第1章 古來六代豪華盛

據古籍《淮南子·覽冥訓》中記載:往古之時,西極廢,九州裂,天不兼覆,地不周載……今開卷為何以劉安《淮南子》作引?

蓋此書所載——以往古時,天柱傾折,青天損毀,大地塌陷,難以覆蓋萬物、承載萬生,烈火燃燒不滅,洪水氾濫浩蕩。

於是女媧煉出三萬六千五百零一塊五色石,為合周天之數,隻單剩一塊未用,遂棄於青埂峰山下,又斬大龜的西足做支撐天的西根梁柱,殺水怪黑龍拯救冀州,累積蘆葦灰燼抵禦過量的洪水。

最終蒼天得補,天柱首立,洪水乾涸,翼州太平,惡禽猛獸消亡,百姓得以生存。

那天是正月二十一日,地穿節,是傳說中女媧補天的日子,也是我的生辰。

我出生於金陵薛家,坊間歌謠所傳的:“豐年好大雪,珍珠如土金如鐵”的皇商薛氏,祖上與河東的薛氏一族有淵源,唐朝時河東省的薛紹便是太平公主的駙馬。

今族中有良田千畝,產業頗多,且家中己積累百萬之富,現領著內帑錢糧,采辦雜料,專為皇室向西海采買蠶絲、茶葉、綢緞、花椒等,故家中有些異域番邦通絲綢之路進貢來的奇珍寶物。

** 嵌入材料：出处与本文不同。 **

A KEGG organism pathway
Organism: Staphylococcus lutrae (Prokaryotes > Bacteria > Bacilli > Staphylococcus)

[Interactions and regulation (reference wiring, genes placed by orthology)]
Orthophosphate is linked to the complex of B5P37_00090 [pstB] + B5P37_00095 [pstA] + B5P37_00100 [pstC] + B5P37_00105 [pstS] (relation type not given).
Teichoic acid is linked to the complex of B5P37_01780 [tagH]/B5P37_07645 [tagH]/B5P37_09340 [tagH] + B5P37_01775 [tagG]/B5P37_07650 [tagG]/B5P37_09300 [tagG] (relation type not given).
Hemine is linked to the complex of B5P37_03895 [hrtA] + B5P37_03900 [hrtB] (relation type not given).
Spermidine/Putrescine is linked to the complex of B5P37_09560 [potA] + B5P37_09565 [potB] + B5P37_09570 [potC] + B5P37_09575 [potD] (relation type not given).
Molybdate is linked to the complex of B5P37_03445 [modC] + B5P37_03450 [modB] + B5P37_03455 [modA] (relation type not given).
Bacitracin is linked to the complex of B5P37_07740 [bceA] + B5P37_07745 [bceB] (relation type not given).
L-Arginine/L-Lysine/L-Histidine is linked to the complex of B5P37_01530 [artQ] + glnQ (relation type not given).
Betaine/Choline/L-Proline is linked to the complex of B5P37_08000 [opuA] + B5P37_08005 [opuC] (relation type not given).
D-Methionine is linked to the complex of B5P37_08490 [metN] + B5P37_08495 [metI] + B5P37_08500 [metQ]/B5P37_08505 [metQ] (relation type not given).
Oligopeptide is linked to the complex of B5P37_08900 [oppF] + B5P37_08895 [oppD] + B5P37_08890 [oppC] + B5P37_08885 [oppB] + B5P37_08905 [oppA] (relation type not given).
Nickel(2+) is linked to the complex of B5P37_06460 [nikE] + B5P37_06455 [nikD] + B5P37_06450 [nikC] + B5P37_06445 [nikB] + B5P37_06440 [nikA] (relation type not given).
Fe(III)dicitrate is linked to the complex of B5P37_02880 [fecB] + B5P37_02875 [fecC] + fecD (relation type not given).
Manganese is linked to the complex of B5P37_07565 [mntA] + B5P37_07560 [mntB] + B5P37_07555 [mntC] (relation type not given).
Zinc cation is linked to the complex of B5P37_00135 [znuC] + B5P37_00130 [znuB] + B5P37_05000 [znuA] (relation type not given).
AI-2/D-Ribose/D-Xylose is linked to the complex of B5P37_05095 [rbsA] + rbsC + B5P37_05085 [rbsB] (relation type not given).
Biotin is linked to B5P37_03490 [bioY] (relation type not given).
Biotin is linked to the complex of B5P37_03175 [ecfT]/B5P37_09445 [ecfT] + B5P37_03185 [ecfA1] + B5P37_03490 [bioY] + B5P37_03180 [ecfA2] (relation type not given).

[Genes]
B5P37_00090: phosphate ABC transporter ATP-binding protein [K02036; EC 7.3.2.1]
B5P37_00095: phosphate ABC transporter, permease protein PstA [K02038]
B5P37_00100: phosphate ABC transporter permease subunit PstC [K02037]
B5P37_00105: thioredoxine reductase [K02040]
B5P37_00130: metal ABC transporter permease [K09816]
B5P37_00135: zinc ABC transporter ATP-binding protein [K09817; EC 7.2.2.20]
glnQ (B5P37_01525): glutamine ABC transporter ATP-binding protein [K23060; EC 7.4.2.1]
B5P37_01530: glutamate ABC transporter permease [K17077, K23059]
B5P37_01775: teichoic acid translocation permease [K09692]
B5P37_01780: teichoic acid ABC transporter ATP-binding protein [K09693; EC 7.5.2.4]
fecD (B5P37_02870): iron-dicitrate transporter subunit FecD [K23182]
B5P37_02875: iron-siderophore ABC transporter permease [K23183]
B5P37_02880: iron citrate ABC transporter substrate-binding protein [K23181]
B5P37_03175: transporter [K16785]
B5P37_03180: energy-coupling factor transporter ATPase [K16787; EC 7.-.-.-]
B5P37_03185: energy-coupling factor transporter ATPase [K16786; EC 7.-.-.-]
B5P37_03445: molybdenum ABC transporter ATP-binding protein [K02017; EC 7.3.2.5]
B5P37_03450: molybdenum ABC transporter permease subunit [K02018]
B5P37_03455: molybdate ABC transporter substrate-binding protein [K02020]
B5P37_03490: biotin transporter BioY [K03523]
B5P37_03895: hemin ABC transporter ATP-binding protein [K09814; EC 7.6.2.-]
B5P37_03900: heme ABC transporter permease [K09813]
B5P37_04275: multidrug ABC transporter ATP-binding protein [K18890]
B5P37_04280: multidrug ABC transporter permease/ATP-binding protein [K18889]
B5P37_05000: ABC transporter substrate-binding protein [K09815]
B5P37_05085: D-ribose ABC transporter substrate-binding protein [K10439]
rbsC (B5P37_05090): ribose ABC transporter permease [K10440]
B5P37_05095: D-xylose ABC transporter ATP-binding protein [K10441; EC 7.5.2.7]
B5P37_06440: nickel ABC transporter, nickel/metallophore periplasmic binding protein [K15584]
B5P37_06445: nickel ABC transporter permease subunit NikB [K15585]
B5P37_06450: peptide ABC transporter permease [K15586]
B5P37_06455: nickel import ATP-binding protein NikD [K15587; EC 7.2.2.11]
B5P37_06460: peptide ABC transporter ATP-binding protein [K10824; EC 7.2.2.11]
B5P37_07555: metal ABC transporter substrate-binding protein [K19975]
B5P37_07560: manganese ABC transporter permease [K19976]
B5P37_07565: phosphonate ABC transporter ATP-binding protein [K19973; EC 7.2.2.5]
B5P37_07645: teichoic acid export protein ATP-binding subunit [K09693; EC 7.5.2.4]
B5P37_07650: teichoic acid ABC transporter permease [K09692]
B5P37_07670: antibiotic ABC transporter ATP-binding protein [K18104; EC 7.6.2.2]
B5P37_07740: bacitracin ABC transporter ATP-binding protein [K11631]
B5P37_07745: bacitracin ABC transporter permease [K11632]
B5P37_07850: cysteine ABC transporter ATP-binding protein [K16013]
B5P37_07855: thiol reductant ABC exporter subunit CydC [K16012]
B5P37_08000: glycine/betaine ABC transporter ATP-binding protein [K05847; EC 7.6.2.9]
B5P37_08005: glycine/betaine ABC transporter permease [K05845, K05846]
B5P37_08490: methionine ABC transporter ATP-binding protein [K02071]
B5P37_08495: methionine ABC transporter permease [K02072]
B5P37_08500: methionine ABC transporter substrate-binding protein [K02073]
B5P37_08505: methionine ABC transporter substrate-binding protein [K02073]
B5P37_08555: hypothetical protein [K18231]
B5P37_08885: peptide ABC transporter permease [K15581]
B5P37_08890: peptide ABC transporter permease [K15582]
B5P37_08895: peptide ABC transporter ATP-binding protein [K15583]
B5P37_08900: peptide ABC transporter ATP-binding protein [K10823]
B5P37_08905: peptide ABC transporter substrate-binding protein [K15580]
B5P37_09300: teichoic acid ABC transporter permease [K09692]
B5P37_09340: teichoic acid ABC transporter ATP-binding protein [K09693; EC 7.5.2.4]
B5P37_09445: cobalt ABC transporter permease [K16785]
B5P37_09560: spermidine/putrescine ABC transporter ATP-binding protein [K11072; EC 7.6.2.11]
B5P37_09565: spermidine/putrescine ABC transporter permease [K11071]
B5P37_09570: spermidine/putrescine ABC transporter permease PotC [K11070]
B5P37_09575: spermidine/putrescine ABC transporter substrate-binding protein [K11069]
B5P37_10775: hypothetical protein [K19350]

[Compounds on the map]
Orthophosphate; L-Glutamate; D-Glucose; Heme; Manganese; Glycine; Zinc cation; L-Alanine; L-Lysine; L-Aspartate; Glutathione; Sulfate; L-Arginine; L-Glutamine; L-Serine; Copper; L-Ornithine; L-Phenylalanine; Urea; Nitrite; Sucrose; sn-Glycerol 3-phosphate; D-Fructose; Oligopeptide; Dipeptide; Choline; Glycerol; Biotin; D-Ribose; L-Leucine; Putrescine; L-Histidine; myo-Inositol; N-Acetyl-D-glucosamine; L-Proline; L-Amino acid; D-Mannose; Cobalt ion; D-Xylose; L-Valine; Cellobiose; L-Threonine; Maltose; Adenosine; Lactose; Nitrate; Taurine; Riboflavin; L-Arabinose; HCO3-; Nickel; Inosine; Uridine; Spermidine; Thiosulfate; Deoxyguanosine; D-Galacturonate; Lipopolysaccharide; Thiamine; Xylitol; Guanosine; Mannitol; L-Isoleucine; 5-Aminolevulinate; Pectate; Cytidine; Carnitine; L-Cystine; Raffinose; Erythritol; Deoxyuridine; Deoxyadenosine; Betaine; D-Sorbitol; D-Methionine; Phospholipid; Deoxycytidine; Choline sulfate; Cyclomaltodextrin; alpha,alpha-Trehalose; Orthophosphoric monoester; Hydroxyproline; Inositol 1-phosphate; 4-Trimethylammoniobutanoate; 4-Amino-5-hydroxymethyl-2-methylpyrimidine; Sodium cation; Cyanate; D-Allose; Phthalate; Xylobiose; Bacitracin; Chitobiose; Nopaline; D-Rhamnose; Xanthosine; Lipoprotein; Maltotriose; Maltodextrin; Oleandomycin; Isomaltotriose; Digalacturonate; 2-Aminoethylphosphonate; Galactose oligosaccharide; Methyl beta-D-galactoside; (E)-4-(Trimethylammonio)but-2-enoate; Octopine; Ciprofloxacin; Melibiose; Deoxyinosine; Vitamin B12; Fe(III)hydroxamate; Fe(III)dicitrate; Fe-enterobactin; Molybdate; Norfloxacin; Capsular polysaccharide; Lipo-oligosaccharide; Teichoic acid; Hemine; Sparfloxacin; Moxifloxacin; Polymyxin B; Colistin sulfate; Fe2+; Fe3+; Alkanesulfonate; Coelichelin; AI-2; Mannopine; Nickel(2+); N-Formyl-4-amino-5-aminomethyl-2-methylpyrimidine; alpha-1,5-L-Arabinobiose; alpha-1,5-L-Arabinotriose; alpha-1,5-L-Arabinotetraose; Aldotetraouronic acid; Tungstate; D-Galactofuranose; S-Methyl-L-cysteine; Maltotetraose

Name of this pathway: ABC transporters - Staphylococcus lutrae
KEGG pathway slz02010
Class: Environmental Information Processing > Membrane transport

The ATP-binding cassette (ABC) transporters form one of the largest known protein families, and are widespread in bacteria, archaea, and eukaryotes. They couple ATP hydrolysis to active transport of a wide variety of substrates such as ions, sugars, lipids, sterols, peptides, proteins, and drugs. The structure of a prokaryotic ABC transporter usually consists of three components; typically two integral membrane proteins each having six transmembrane segments, two peripheral proteins that bind and hydrolyze ATP, and a periplasmic (or lipoprotein) substrate-binding protein. Many of the genes for the three components form operons as in fact observed in many bacterial and archaeal genomes. On the other hand, in a typical eukaryotic ABC transporter, the membrane spanning protein and the ATP-binding protein are fused, forming a multi-domain protein with the membrane-spanning domain (MSD) and the nucleotide-binding domain (NBD).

譬如前年得了的出在潢海鐵網山上的檣木,幫底厚八寸有餘,紋路如檳榔,氣味若檀麝,以手輕釦,玎璫聲同金玉一般,去年一親王欲買著備用,因壞了事,也作罷了。

人人皆說非尋常之人可受用,故現在還封在店內,也冇人出價敢買。

此時此地,花廳的案上擺著美酒佳肴,眾人款斟慢飲,次漸談至興濃,不覺飛觥限斝起來。

耳邊傳來悠揚的笛韻,歌聲婉轉,並上一片歡聲笑語,那百般熱鬨自不用說。

宴席擺在露天庭院裡的花廳中,廳外園子裡的鮮花含苞未吐,一枝枝,一簇簇,豔態嬌姿,仿若胭脂萬點。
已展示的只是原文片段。